## Reaction sequence 6
1. AMP => IMP. Reaction R00181. No gene of this genome is placed on this step.
2. IMP => Inosine. IMP + H2O <=> Inosine + Orthophosphate (R01126, EC 3.1.3.5). Catalysed by 5'/3'-nucleotidase: surE (J8C02_04645).
3. From the substrate of step 1: AMP => Adenosine. AMP + H2O <=> Adenosine + Orthophosphate (R00183, EC 3.1.3.5). Catalysed by 5'/3'-nucleotidase: surE.
4. Adenosine => Inosine. Adenosine + H2O <=> Inosine + Ammonia (R01560, EC 3.5.4.4). Catalysed by purine-nucleoside/S-methyl-5'-thioadenosine phosphorylase / adenosine deaminase: pgeF (J8C02_05450).
5. Inosine <=> Hypoxanthine. Inosine + Orthophosphate <=> Hypoxanthine + alpha-D-Ribose 1-phosphate (R01863, EC 2.4.2.1). Catalysed by purine-nucleoside phosphorylase: J8C02_06435; purine-nucleoside/S-methyl-5'-thioadenosine phosphorylase / adenosine deaminase: pgeF.
6. Hypoxanthine => Xanthine. Reaction R01768 or R01769. No gene of this genome is placed on this step.
7. Xanthine => Urate. Reaction R02103 or R02107. No gene of this genome is placed on this step.

## Reaction sequence 7
1. GMP => Guanosine. GMP + H2O <=> Guanosine + Orthophosphate (R01227, EC 3.1.3.5). Catalysed by 5'/3'-nucleotidase: surE.
2. Guanosine <=> Guanine. Guanosine + Orthophosphate <=> Guanine + alpha-D-Ribose 1-phosphate (R02147, EC 2.4.2.1). Catalysed by purine-nucleoside phosphorylase: J8C02_06435; purine-nucleoside/S-methyl-5'-thioadenosine phosphorylase / adenosine deaminase: pgeF.
3. Guanine => Xanthine. Reaction R01676. No gene of this genome is placed on this step.
4. Xanthine => Urate. Reaction R02103 or R02107. No gene of this genome is placed on this step.

## Further reactions
  Adenine <=> AMP. AMP + Diphosphate <=> Adenine + 5-Phospho-alpha-D-ribose 1-diphosphate (R00190, EC 2.4.2.7). Catalysed by adenine phosphoribosyltransferase: J8C02_13530.
  Hypoxanthine => IMP. IMP + Diphosphate <=> Hypoxanthine + 5-Phospho-alpha-D-ribose 1-diphosphate (R01132, EC 2.4.2.8). Catalysed by hypoxanthine phosphoribosyltransferase: hpt (J8C02_02740).
  dGMP => Deoxyguanosine. dGMP + H2O <=> Deoxyguanosine + Orthophosphate (R01968, EC 3.1.3.5). Catalysed by 5'/3'-nucleotidase: surE.
  Deoxyguanosine <=> Guanine. Deoxyguanosine + Orthophosphate <=> Guanine + 2-Deoxy-D-ribose 1-phosphate (R01969, EC 2.4.2.1). Catalysed by purine-nucleoside phosphorylase: J8C02_06435.
  Guanine => GMP. GMP + Diphosphate <=> Guanine + 5-Phospho-alpha-D-ribose 1-diphosphate (R01229, EC 2.4.2.8). Catalysed by hypoxanthine phosphoribosyltransferase: hpt.
  dGMP <=> dGDP. ATP + dGMP <=> ADP + dGDP (R02090, EC 2.7.4.8). Catalysed by guanylate kinase: gmk.
  Uracil => UMP. UMP + Diphosphate <=> Uracil + 5-Phospho-alpha-D-ribose 1-diphosphate (R00966, EC 2.4.2.9). Catalysed by pyrimidine operon attenuation protein / uracil phosphoribosyltransferase: pyrR (J8C02_00340).
  UMP => Uridine. UMP + H2O <=> Uridine + Orthophosphate (R00963, EC 3.1.3.5). Catalysed by 5'/3'-nucleotidase: surE.
  Uridine <=> Uracil. Uridine + Orthophosphate <=> Uracil + alpha-D-Ribose 1-phosphate (R01876, EC 2.4.2.2). Catalysed by pyrimidine-nucleoside phosphorylase: J8C02_05220.
  CMP => Cytidine. CMP + H2O <=> Cytidine + Orthophosphate (R00511, EC 3.1.3.5). Catalysed by 5'/3'-nucleotidase: surE.
  CMP <=> CDP. ATP + CMP <=> ADP + CDP (R00512, EC 2.7.4.25). Catalysed by CMP/dCMP kinase: J8C02_02350.
  Cytidine => Uridine. Cytidine + H2O <=> Uridine + Ammonia (R01878, EC 3.5.4.5). Catalysed by cytidine deaminase: J8C02_00515.
  Cytidine <=> Cytosine. Cytidine + Orthophosphate <=> Cytosine + alpha-D-Ribose 1-phosphate (R02296, EC 2.4.2.2). Catalysed by pyrimidine-nucleoside phosphorylase: J8C02_05220.
  dUMP => dUDP. ATP + dUMP <=> ADP + dUDP (R02098, EC 2.7.4.9). Catalysed by dTMP kinase: tmk, J8C02_10065, J8C02_10070.
  dUMP => Deoxyuridine. dUMP + H2O <=> Deoxyuridine + Orthophosphate (R02102, EC 3.1.3.5). Catalysed by 5'/3'-nucleotidase: surE.
  Deoxyuridine => dUMP. ATP + Deoxyuridine <=> ADP + dUMP (R02099, EC 2.7.1.21). Catalysed by thymidine kinase: J8C02_08155.
  dCMP => Deoxycytidine. dCMP + H2O <=> Deoxycytidine + Orthophosphate (R01664, EC 3.1.3.5). Catalysed by 5'/3'-nucleotidase: surE.
  dCMP <=> dCDP. ATP + dCMP <=> ADP + dCDP (R01665, EC 2.7.4.25). Catalysed by CMP/dCMP kinase: J8C02_02350.
  Deoxycytidine => Deoxyuridine. Deoxycytidine + H2O <=> Deoxyuridine + Ammonia (R02485, EC 3.5.4.5). Catalysed by cytidine deaminase: J8C02_00515.
  dCTP => dUTP. dCTP + H2O <=> dUTP + Ammonia (R02325, EC 3.5.4.13). Catalysed by dCTP deaminase: J8C02_07675.
  dTMP => Thymidine. dTMP + H2O <=> Thymidine + Orthophosphate (R01569, EC 3.1.3.5). Catalysed by 5'/3'-nucleotidase: surE.
  Thymidine => dTMP. ATP + Thymidine <=> ADP + dTMP (R01567, EC 2.7.1.21). Catalysed by thymidine kinase: J8C02_08155.
  Thymidine <=> Thymine. Thymidine + Orthophosphate <=> Thymine + 2-Deoxy-D-ribose 1-phosphate (R01570, EC 2.4.2.2). Catalysed by pyrimidine-nucleoside phosphorylase: J8C02_05220.
  dTTP => dTMP. dTTP + H2O <=> dTMP + Diphosphate (R11323, EC 3.6.1.9, 3.6.1.-). Catalysed by nucleoside triphosphate diphosphatase: mazG (J8C02_05325); nucleoside triphosphate pyrophosphatase: maf (J8C02_04460).
  Adenosine <=> Adenine. Adenosine + Orthophosphate <=> Adenine + alpha-D-Ribose 1-phosphate (R01561, EC 2.4.2.1). Catalysed by purine-nucleoside phosphorylase: J8C02_06435; purine-nucleoside/S-methyl-5'-thioadenosine phosphorylase / adenosine deaminase: pgeF.
  Xanthine => Xanthosine 5'-phosphate. Xanthosine 5'-phosphate + Diphosphate <=> Xanthine + 5-Phospho-alpha-D-ribose 1-diphosphate (R02142, EC 2.4.2.8). Catalysed by hypoxanthine phosphoribosyltransferase: hpt.
  Xanthosine 5'-phosphate => Xanthosine. Xanthosine 5'-phosphate + H2O <=> Xanthosine + Orthophosphate (R02719, EC 3.1.3.5). Catalysed by 5'/3'-nucleotidase: surE.
  Xanthosine <=> Xanthine. Xanthosine + Orthophosphate <=> Xanthine + alpha-D-Ribose 1-phosphate (R02297, EC 2.4.2.1). Catalysed by purine-nucleoside phosphorylase: J8C02_06435.
  ATP => AMP. ATP + H2O <=> AMP + Diphosphate (R00087, EC 3.6.1.9). Catalysed by nucleoside triphosphate diphosphatase: mazG.
  ATP => dATP. ATP + Formate <=> dATP + CO2 + H2O (R11634, EC 1.1.98.6). Catalysed by ribonucleoside-triphosphate reductase (formate): J8C02_09700.
  GTP => GMP. GTP + H2O <=> GMP + Diphosphate (R00426, EC 3.6.1.9). Catalysed by nucleoside triphosphate diphosphatase: mazG.
  GTP => dGTP. GTP + Formate <=> dGTP + CO2 + H2O (R11633, EC 1.1.98.6). Catalysed by ribonucleoside-triphosphate reductase (formate): J8C02_09700.
  UTP => UMP. UTP + H2O <=> UMP + Diphosphate (R00662, EC 3.6.1.9, 3.6.1.-). Catalysed by nucleoside triphosphate diphosphatase: mazG; nucleoside triphosphate pyrophosphatase: maf.
  UTP => dUTP. UTP + Formate <=> dUTP + CO2 + H2O (R11635, EC 1.1.98.6). Catalysed by ribonucleoside-triphosphate reductase (formate): J8C02_09700.
  CTP => CMP. CTP + H2O <=> CMP + Diphosphate (R00515, EC 3.6.1.9, 3.6.1.-). Catalysed by nucleoside triphosphate diphosphatase: mazG; nucleoside triphosphate pyrophosphatase: maf.
  CTP => dCTP. CTP + Formate <=> dCTP + CO2 + H2O (R11636, EC 1.1.98.6). Catalysed by ribonucleoside-triphosphate reductase (formate): J8C02_09700.
  XTP => Xanthosine 5'-phosphate. XTP + H2O <=> Xanthosine 5'-phosphate + Diphosphate (R02720, EC 3.6.1.66). Catalysed by XTP/dITP diphosphohydrolase: J8C02_11085.
  dIDP <=> dITP. ATP + dIDP <=> ADP + dITP (R03530, EC 2.7.4.6). Catalysed by nucleoside-diphosphate kinase: ndk.
  dITP => 2'-Deoxyinosine 5'-phosphate. dITP + H2O <=> 2'-Deoxyinosine 5'-phosphate + Diphosphate (R03531, EC 3.6.1.66). Catalysed by XTP/dITP diphosphohydrolase: J8C02_11085.
  2'-Deoxyinosine 5'-phosphate => Deoxyinosine. 2'-Deoxyinosine 5'-phosphate + H2O <=> Deoxyinosine + Orthophosphate (R12958, EC 3.1.3.5). Catalysed by 5'/3'-nucleotidase: surE.
  Deoxyinosine <=> Hypoxanthine. Deoxyinosine + Orthophosphate <=> Hypoxanthine + 2-Deoxy-D-ribose 1-phosphate (R02748, EC 2.4.2.1). Catalysed by purine-nucleoside phosphorylase: J8C02_06435.
  IDP <=> ITP. ATP + IDP <=> ADP + ITP (R00722, EC 2.7.4.6). Catalysed by nucleoside-diphosphate kinase: ndk.
  dAMP <=> dADP. ATP + dAMP <=> ADP + dADP (R01547, EC 2.7.4.3). Catalysed by adenylate kinase: J8C02_07250.
  dAMP => Deoxyadenosine. dAMP + H2O <=> Deoxyadenosine + Orthophosphate (R02088, EC 3.1.3.5). Catalysed by 5'/3'-nucleotidase: surE.
  Deoxyadenosine <=> Adenine. Deoxyadenosine + Orthophosphate <=> Adenine + 2-Deoxy-D-ribose 1-phosphate (R02557, EC 2.4.2.1). Catalysed by purine-nucleoside phosphorylase: J8C02_06435.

*Exercise:*
In the material above, transcribe exactly the lines beginning at the one with "3. From the" and ending at the one with "dGMP => Deoxyguanosine.", both included.

*Written reply:*
3. From the substrate of step 1: AMP => Adenosine. AMP + H2O <=> Adenosine + Orthophosphate (R00183, EC 3.1.3.5). Catalysed by 5'/3'-nucleotidase: surE.
4. Adenosine => Inosine. Adenosine + H2O <=> Inosine + Ammonia (R01560, EC 3.5.4.4). Catalysed by purine-nucleoside/S-methyl-5'-thioadenosine phosphorylase / adenosine deaminase: pgeF (J8C02_05450).
5. Inosine <=> Hypoxanthine. Inosine + Orthophosphate <=> Hypoxanthine + alpha-D-Ribose 1-phosphate (R01863, EC 2.4.2.1). Catalysed by purine-nucleoside phosphorylase: J8C02_06435; purine-nucleoside/S-methyl-5'-thioadenosine phosphorylase / adenosine deaminase: pgeF.
6. Hypoxanthine => Xanthine. Reaction R01768 or R01769. No gene of this genome is placed on this step.
7. Xanthine => Urate. Reaction R02103 or R02107. No gene of this genome is placed on this step.

## Reaction sequence 7
1. GMP => Guanosine. GMP + H2O <=> Guanosine + Orthophosphate (R01227, EC 3.1.3.5). Catalysed by 5'/3'-nucleotidase: surE.
2. Guanosine <=> Guanine. Guanosine + Orthophosphate <=> Guanine + alpha-D-Ribose 1-phosphate (R02147, EC 2.4.2.1). Catalysed by purine-nucleoside phosphorylase: J8C02_06435; purine-nucleoside/S-methyl-5'-thioadenosine phosphorylase / adenosine deaminase: pgeF.
3. Guanine => Xanthine. Reaction R01676. No gene of this genome is placed on this step.
4. Xanthine => Urate. Reaction R02103 or R02107. No gene of this genome is placed on this step.

## Further reactions
  Adenine <=> AMP. AMP + Diphosphate <=> Adenine + 5-Phospho-alpha-D-ribose 1-diphosphate (R00190, EC 2.4.2.7). Catalysed by adenine phosphoribosyltransferase: J8C02_13530.
  Hypoxanthine => IMP. IMP + Diphosphate <=> Hypoxanthine + 5-Phospho-alpha-D-ribose 1-diphosphate (R01132, EC 2.4.2.8). Catalysed by hypoxanthine phosphoribosyltransferase: hpt (J8C02_02740).
  dGMP => Deoxyguanosine. dGMP + H2O <=> Deoxyguanosine + Orthophosphate (R01968, EC 3.1.3.5). Catalysed by 5'/3'-nucleotidase: surE.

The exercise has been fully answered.